[Recorded information Boundary: Start]

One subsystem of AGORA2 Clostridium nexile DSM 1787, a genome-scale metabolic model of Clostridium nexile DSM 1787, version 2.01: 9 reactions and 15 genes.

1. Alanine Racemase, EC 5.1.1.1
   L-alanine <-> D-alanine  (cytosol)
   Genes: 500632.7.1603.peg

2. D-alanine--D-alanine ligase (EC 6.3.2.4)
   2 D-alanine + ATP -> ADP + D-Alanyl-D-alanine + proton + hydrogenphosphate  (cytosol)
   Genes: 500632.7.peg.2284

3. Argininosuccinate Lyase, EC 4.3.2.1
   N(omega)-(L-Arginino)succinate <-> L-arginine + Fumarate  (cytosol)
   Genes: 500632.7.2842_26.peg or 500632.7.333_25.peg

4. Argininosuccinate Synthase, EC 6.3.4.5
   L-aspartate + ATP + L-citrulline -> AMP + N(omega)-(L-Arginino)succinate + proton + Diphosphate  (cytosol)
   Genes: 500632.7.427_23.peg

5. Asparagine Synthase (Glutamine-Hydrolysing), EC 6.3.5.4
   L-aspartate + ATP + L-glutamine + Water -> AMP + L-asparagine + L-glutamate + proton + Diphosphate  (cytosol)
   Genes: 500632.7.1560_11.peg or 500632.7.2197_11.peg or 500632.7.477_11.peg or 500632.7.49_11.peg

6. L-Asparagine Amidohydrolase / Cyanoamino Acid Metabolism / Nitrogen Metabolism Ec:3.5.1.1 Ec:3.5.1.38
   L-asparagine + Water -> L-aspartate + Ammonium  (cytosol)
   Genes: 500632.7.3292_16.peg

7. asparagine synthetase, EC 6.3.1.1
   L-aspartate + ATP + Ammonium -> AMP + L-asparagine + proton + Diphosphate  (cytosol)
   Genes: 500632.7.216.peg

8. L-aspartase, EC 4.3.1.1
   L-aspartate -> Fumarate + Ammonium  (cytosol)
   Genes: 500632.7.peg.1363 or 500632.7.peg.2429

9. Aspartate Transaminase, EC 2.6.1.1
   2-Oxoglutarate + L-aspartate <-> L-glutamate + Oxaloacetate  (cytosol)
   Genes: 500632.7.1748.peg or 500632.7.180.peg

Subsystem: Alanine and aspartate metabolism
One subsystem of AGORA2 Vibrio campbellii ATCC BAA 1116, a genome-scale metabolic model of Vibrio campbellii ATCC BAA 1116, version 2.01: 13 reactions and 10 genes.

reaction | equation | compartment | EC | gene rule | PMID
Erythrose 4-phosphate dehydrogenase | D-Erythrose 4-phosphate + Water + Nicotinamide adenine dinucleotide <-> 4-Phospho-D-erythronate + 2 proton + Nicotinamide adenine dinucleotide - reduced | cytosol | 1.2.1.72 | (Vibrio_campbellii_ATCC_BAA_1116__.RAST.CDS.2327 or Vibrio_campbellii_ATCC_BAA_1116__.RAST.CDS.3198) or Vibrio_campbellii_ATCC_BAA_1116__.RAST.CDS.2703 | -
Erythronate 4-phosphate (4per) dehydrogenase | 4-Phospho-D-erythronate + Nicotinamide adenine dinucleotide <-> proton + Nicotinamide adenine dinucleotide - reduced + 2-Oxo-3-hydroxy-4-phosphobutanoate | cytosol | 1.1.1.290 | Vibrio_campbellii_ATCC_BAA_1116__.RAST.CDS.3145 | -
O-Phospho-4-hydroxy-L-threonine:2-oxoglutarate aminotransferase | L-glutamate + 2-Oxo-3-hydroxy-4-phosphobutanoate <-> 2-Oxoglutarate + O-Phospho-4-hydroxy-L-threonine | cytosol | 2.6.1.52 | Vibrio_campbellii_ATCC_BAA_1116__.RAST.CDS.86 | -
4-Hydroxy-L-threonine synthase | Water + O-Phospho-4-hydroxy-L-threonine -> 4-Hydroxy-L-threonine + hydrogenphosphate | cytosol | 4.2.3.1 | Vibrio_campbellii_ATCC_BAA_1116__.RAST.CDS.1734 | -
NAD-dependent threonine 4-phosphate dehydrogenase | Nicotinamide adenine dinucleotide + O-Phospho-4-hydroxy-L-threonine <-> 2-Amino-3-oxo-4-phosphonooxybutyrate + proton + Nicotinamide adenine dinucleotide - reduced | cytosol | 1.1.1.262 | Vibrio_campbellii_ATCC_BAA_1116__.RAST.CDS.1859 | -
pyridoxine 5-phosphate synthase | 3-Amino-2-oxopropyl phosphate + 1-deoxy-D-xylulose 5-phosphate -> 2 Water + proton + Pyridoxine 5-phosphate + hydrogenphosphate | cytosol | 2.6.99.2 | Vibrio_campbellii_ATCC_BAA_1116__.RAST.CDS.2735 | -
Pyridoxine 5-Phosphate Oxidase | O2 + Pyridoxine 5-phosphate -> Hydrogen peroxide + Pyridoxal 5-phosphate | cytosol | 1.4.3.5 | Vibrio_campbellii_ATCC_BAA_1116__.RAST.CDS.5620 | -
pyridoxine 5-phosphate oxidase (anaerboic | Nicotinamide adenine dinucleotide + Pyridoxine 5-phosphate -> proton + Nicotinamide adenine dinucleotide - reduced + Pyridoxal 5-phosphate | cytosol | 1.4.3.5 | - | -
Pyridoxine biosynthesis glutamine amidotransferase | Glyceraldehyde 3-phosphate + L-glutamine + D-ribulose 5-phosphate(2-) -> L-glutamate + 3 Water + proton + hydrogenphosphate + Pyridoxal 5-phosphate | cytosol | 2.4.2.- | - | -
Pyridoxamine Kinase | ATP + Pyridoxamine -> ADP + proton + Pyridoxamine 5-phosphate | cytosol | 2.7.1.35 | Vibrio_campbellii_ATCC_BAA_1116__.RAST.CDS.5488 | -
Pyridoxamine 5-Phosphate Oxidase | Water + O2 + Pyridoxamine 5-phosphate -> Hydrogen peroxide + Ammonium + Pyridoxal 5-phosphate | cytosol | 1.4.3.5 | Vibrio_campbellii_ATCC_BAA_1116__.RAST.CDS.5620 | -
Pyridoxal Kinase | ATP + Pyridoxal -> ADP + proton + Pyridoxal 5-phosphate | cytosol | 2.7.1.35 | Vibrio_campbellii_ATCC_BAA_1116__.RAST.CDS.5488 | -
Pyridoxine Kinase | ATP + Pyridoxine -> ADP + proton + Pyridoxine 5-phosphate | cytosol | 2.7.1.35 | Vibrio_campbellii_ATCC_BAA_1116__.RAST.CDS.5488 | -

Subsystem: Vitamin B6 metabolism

[Recorded information Boundary: End]

Pull out every line in the data above that has the word "Pyridoxamine".

Pyridoxamine Kinase | ATP + Pyridoxamine -> ADP + proton + Pyridoxamine 5-phosphate | cytosol | 2.7.1.35 | Vibrio_campbellii_ATCC_BAA_1116__.RAST.CDS.5488 | -
Pyridoxamine 5-Phosphate Oxidase | Water + O2 + Pyridoxamine 5-phosphate -> Hydrogen peroxide + Ammonium + Pyridoxal 5-phosphate | cytosol | 1.4.3.5 | Vibrio_campbellii_ATCC_BAA_1116__.RAST.CDS.5620 | -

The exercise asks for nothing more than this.